Alors comment tout cela va-t-il évoluer. Nous sommes dans l’Union européenne, il va donc falloir négocier. Et sans doute assez longuement. Une première réunion s’est tenue fin juin et on va revoir un système et un accord inter-institutionnel qui datent de 2003, avant même l’adoption du Traité de Lisbonne. Autant dire à l’époque préhistorique, avant que les pouvoirs du Parlement européen soient renforcés par ce même traité. Pour ces négociations, le Parlement sera représenté par l’ancien Premier ministre belge et président du groupe des libéraux, Guy Verhofstadt. Curieusement, c’est lui qui n’a pas voulu répondre à notre demande d’interview. Ca commence mal… mais ce n’est qu’un début.
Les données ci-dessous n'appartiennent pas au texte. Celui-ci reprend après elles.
A KEGG organism pathway
Organism: Agromyces mangrovi Wang et al. 2018 (Prokaryotes > Bacteria > Actinomycetota > Agromyces)

## Reaction sequence 1
1. Pyruvate => (S)-2-Acetolactate. (S)-2-Acetolactate + CO2 <=> 2 Pyruvate (R00226, EC 2.2.1.6). Catalysed by acetolactate synthase I/II/III large subunit: GCM10025877_02410, ilvI (GCM10025877_17590); acetolactate synthase I/III small subunit: GCM10025877_02390.
2. (S)-2-Acetolactate <=> 3-Hydroxy-3-methyl-2-oxobutanoic acid (R05071, EC 1.1.1.86). Catalysed by ketol-acid reductoisomerase: ilvC (GCM10025877_02380).
3. 3-Hydroxy-3-methyl-2-oxobutanoic acid => (R)-2,3-Dihydroxy-3-methylbutanoate. (R)-2,3-Dihydroxy-3-methylbutanoate + NADP+ <=> 3-Hydroxy-3-methyl-2-oxobutanoic acid + NADPH + H+ (R04440, EC 1.1.1.86). Catalysed by ketol-acid reductoisomerase: ilvC.
Alternative to steps 2-3: (S)-2-Acetolactate => (R)-2,3-Dihydroxy-3-methylbutanoate. (R)-2,3-Dihydroxy-3-methylbutanoate + NADP+ <=> (S)-2-Acetolactate + NADPH + H+ (R04439, EC 1.1.1.86). Catalysed by ketol-acid reductoisomerase: ilvC.
4. (R)-2,3-Dihydroxy-3-methylbutanoate => 3-Methyl-2-oxobutanoic acid. (R)-2,3-Dihydroxy-3-methylbutanoate <=> 3-Methyl-2-oxobutanoic acid + H2O (R04441, EC 4.2.1.9). Catalysed by dihydroxy-acid dehydratase: ilvD (GCM10025877_02430).
5. 3-Methyl-2-oxobutanoic acid <=> L-Valine. L-Valine + 2-Oxoglutarate <=> 3-Methyl-2-oxobutanoic acid + L-Glutamate (R01214, EC 2.6.1.42). Catalysed by branched-chain amino acid aminotransferase: ilvE (GCM10025877_02240).
6. New starting compound: 2-Oxobutanoate => (S)-2-Aceto-2-hydroxybutanoate. Pyruvate + 2-Oxobutanoate <=> (S)-2-Aceto-2-hydroxybutanoate + CO2 (R08648, EC 2.2.1.6). Catalysed by acetolactate synthase I/II/III large subunit: GCM10025877_02410, ilvI; acetolactate synthase I/III small subunit: GCM10025877_02390.
7. (S)-2-Aceto-2-hydroxybutanoate <=> (R)-3-Hydroxy-3-methyl-2-oxopentanoate (R05069, EC 1.1.1.86). Catalysed by ketol-acid reductoisomerase: ilvC.
8. (R)-3-Hydroxy-3-methyl-2-oxopentanoate => (R)-2,3-Dihydroxy-3-methylpentanoate. (R)-2,3-Dihydroxy-3-methylpentanoate + NADP+ <=> (R)-3-Hydroxy-3-methyl-2-oxopentanoate + NADPH + H+ (R05068, EC 1.1.1.86). Catalysed by ketol-acid reductoisomerase: ilvC.
9. (R)-2,3-Dihydroxy-3-methylpentanoate => (S)-3-Methyl-2-oxopentanoic acid. (R)-2,3-Dihydroxy-3-methylpentanoate <=> (S)-3-Methyl-2-oxopentanoic acid + H2O (R05070, EC 4.2.1.9). Catalysed by dihydroxy-acid dehydratase: ilvD.
10. (S)-3-Methyl-2-oxopentanoic acid <=> L-Isoleucine. L-Isoleucine + 2-Oxoglutarate <=> (S)-3-Methyl-2-oxopentanoic acid + L-Glutamate (R02199, EC 2.6.1.42). Catalysed by branched-chain amino acid aminotransferase: ilvE.

## Reaction sequence 2
1. Oxaloacetate + Acetyl-CoA => Citrate. Citrate + CoA <=> Acetyl-CoA + H2O + Oxaloacetate (R00351, EC 2.3.3.1, 2.3.3.5). Catalysed by citrate synthase: gltA (GCM10025877_03500); 2-methylcitrate synthase: GCM10025877_17880, GCM10025877_29100.
2. Citrate => Isocitrate. Citrate <=> cis-Aconitate + H2O (R01325, EC 4.2.1.3). Catalysed by aconitate hydratase A / 2-methylisocitrate dehydratase: GCM10025877_00620. Then: Isocitrate <=> cis-Aconitate + H2O (R01900, EC 4.2.1.3). Catalysed by aconitate hydratase A / 2-methylisocitrate dehydratase: GCM10025877_00620. Alternatively: Citrate <=> Isocitrate (R01324, EC 4.2.1.3). Catalysed by aconitate hydratase A / 2-methylisocitrate dehydratase: GCM10025877_00620.
3. Isocitrate => 2-Oxoglutarate. Isocitrate + NADP+ <=> Oxalosuccinate + NADPH + H+ (R01899, EC 1.1.1.42). Catalysed by isocitrate dehydrogenase: icd (GCM10025877_07170). Then: Oxalosuccinate <=> 2-Oxoglutarate + CO2 (R00268, EC 1.1.1.42). Catalysed by isocitrate dehydrogenase: icd. Alternatively: Isocitrate + NADP+ <=> 2-Oxoglutarate + CO2 + NADPH + H+ (R00267, EC 1.1.1.42). Catalysed by isocitrate dehydrogenase: icd.

## Reaction sequence 3
1. L-Glutamate => N-Acetyl-L-glutamate. Acetyl-CoA + L-Glutamate <=> CoA + N-Acetyl-L-glutamate (R00259, EC 2.3.1.1). Catalysed by amino-acid N-acetyltransferase: GCM10025877_08890; glutamate N-acetyltransferase / amino-acid N-acetyltransferase: argJ (GCM10025877_30540).
2. N-Acetyl-L-glutamate => N-Acetyl-L-glutamate 5-phosphate. ATP + N-Acetyl-L-glutamate <=> ADP + N-Acetyl-L-glutamate 5-phosphate (R02649, EC 2.7.2.8). Catalysed by acetylglutamate kinase: GCM10025877_30550.
3. N-Acetyl-L-glutamate 5-phosphate => N-Acetyl-L-glutamate 5-semialdehyde. N-Acetyl-L-glutamate 5-semialdehyde + Orthophosphate + NADP+ <=> N-Acetyl-L-glutamate 5-phosphate + NADPH + H+ (R03443, EC 1.2.1.38). Catalysed by N-acetyl-gamma-glutamyl-phosphate reductase: argC (GCM10025877_30530).
4. N-Acetyl-L-glutamate 5-semialdehyde => N-Acetylornithine. N-Acetylornithine + 2-Oxoglutarate <=> N-Acetyl-L-glutamate 5-semialdehyde + L-Glutamate (R02283, EC 2.6.1.11). Catalysed by acetylornithine/N-succinyldiaminopimelate aminotransferase: argD (GCM10025877_30570).
5. N-Acetylornithine => L-Ornithine. N-Acetylornithine + H2O <=> Acetate + L-Ornithine (R00669, EC 3.5.1.16). Catalysed by acetylornithine deacetylase: GCM10025877_26470. Alternatively: N-Acetylornithine + L-Glutamate <=> L-Ornithine + N-Acetyl-L-glutamate (R02282, EC 2.3.1.35). Catalysed by glutamate N-acetyltransferase / amino-acid N-acetyltransferase: argJ.

## Reaction sequence 4
1. 3-Methyl-2-oxobutanoic acid + Acetyl-CoA => alpha-Isopropylmalate. alpha-Isopropylmalate + CoA <=> Acetyl-CoA + 3-Methyl-2-oxobutanoic acid + H2O (R01213, EC 2.3.3.13). Catalysed by 2-isopropylmalate synthase: leuA (GCM10025877_32010).
2. alpha-Isopropylmalate => (2R,3S)-3-Isopropylmalate. alpha-Isopropylmalate <=> 2-Isopropylmaleate + H2O (R03968, EC 4.2.1.33). Catalysed by 3-isopropylmalate/(R)-2-methylmalate dehydratase large subunit: leuC (GCM10025877_01910); 3-isopropylmalate/(R)-2-methylmalate dehydratase small subunit: leuD (GCM10025877_01900). Then: (2R,3S)-3-Isopropylmalate <=> 2-Isopropylmaleate + H2O (R04001, EC 4.2.1.33). Catalysed by 3-isopropylmalate/(R)-2-methylmalate dehydratase large subunit: leuC; 3-isopropylmalate/(R)-2-methylmalate dehydratase small subunit: leuD.
3. (2R,3S)-3-Isopropylmalate => 4-Methyl-2-oxopentanoate. (2R,3S)-3-Isopropylmalate + NAD+ <=> (2S)-2-Isopropyl-3-oxosuccinate + NADH + H+ (R04426, EC 1.1.1.85). Catalysed by 3-isopropylmalate dehydrogenase: GCM10025877_02250. Then: 4-Methyl-2-oxopentanoate + CO2 <=> (2S)-2-Isopropyl-3-oxosuccinate (R01652). Non-enzymatic.

## Reaction sequence 5
1. Pyruvate => (R)-2-Methylmalate. Reaction R07399. No gene of this genome is placed on this step.
2. (R)-2-Methylmalate => 2-Methylmaleate. (R)-2-Methylmalate <=> 2-Methylmaleate + H2O (R03896, EC 4.2.1.35). Catalysed by 3-isopropylmalate/(R)-2-methylmalate dehydratase large subunit: leuC; 3-isopropylmalate/(R)-2-methylmalate dehydratase small subunit: leuD.
3. 2-Methylmaleate => D-erythro-3-Methylmalate. 2-Methylmaleate + H2O <=> D-erythro-3-Methylmalate (R03898, EC 4.2.1.35). Catalysed by 3-isopropylmalate/(R)-2-methylmalate dehydratase large subunit: leuC; 3-isopropylmalate/(R)-2-methylmalate dehydratase small subunit: leuD.
4. D-erythro-3-Methylmalate => 2-Oxobutanoate. 2-Oxobutanoate + CO2 + NADH + H+ <=> D-erythro-3-Methylmalate + NAD+ (R00994, EC 1.1.1.85). Catalysed by 3-isopropylmalate dehydrogenase: GCM10025877_02250.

Quelques éléments du dossier
Reste aussi au-delà de la guéguerre entre les institutions européennes à bien saisir et comprendre ce que veut l’opinion publique européenne. Pour certains dont les syndicats, ce REFIT nouvelle formule n’arrange rien. Déjà de nombreux textes qui pourraient s’avérer vitaux pour, par exemple, la santé des travailleurs sont bloqués. On se souvient de la colère créée par l’abandon, peut-être revu, de textes sur l’économie circulaire. Enfin, mais cette fois bloquée par les Etats et donc abandonnée par la Commission européenne, la Directive sur le congé maternité.
J’écrivais en début d’article le mot enfer. Et qui dit enfer, dit diable. Et qui dit diable dit détails. En Europe, le diable se cache souvent dans ce que l’on appelle dans le jargon des plus ou moins initiés les actes délégués, en gros, les décrets d’application. Des textes élaborés sans grande transparence par la Commission européenne pour la mise en pratique des grands textes, des grandes politiques. La Commission vient de promettre que ces actes délégués feraient désormais l’objet d’une forme de consultation avant d’être adoptés. Sans doute un plus, une façon de faire passer quelques pilules au Parlement européen. Mais aussi un risque, celui de voir les cabinets de lobbyistes s’engouffrer dans cette nouvelle fenêtre de tir pour défendre leurs intérêts qui sont rarement collectifs et bien souvent très particuliers.
Le vice-président de la Commission européenne Frank Timmermans est à la manœuvre. Il a promis, juré, presque craché, que les normes environnementales sociales et en matière de santé ne seront pas remises en cause par cette nouvelle plateforme REFIT et par l’accord inter-institutionnel qui se prépare.
Il faut dire que ce serait ballot, alors même qu’il s’agit de défendre ces mêmes normes européennes dans le cadre des négociations sur le Traité transatlantique.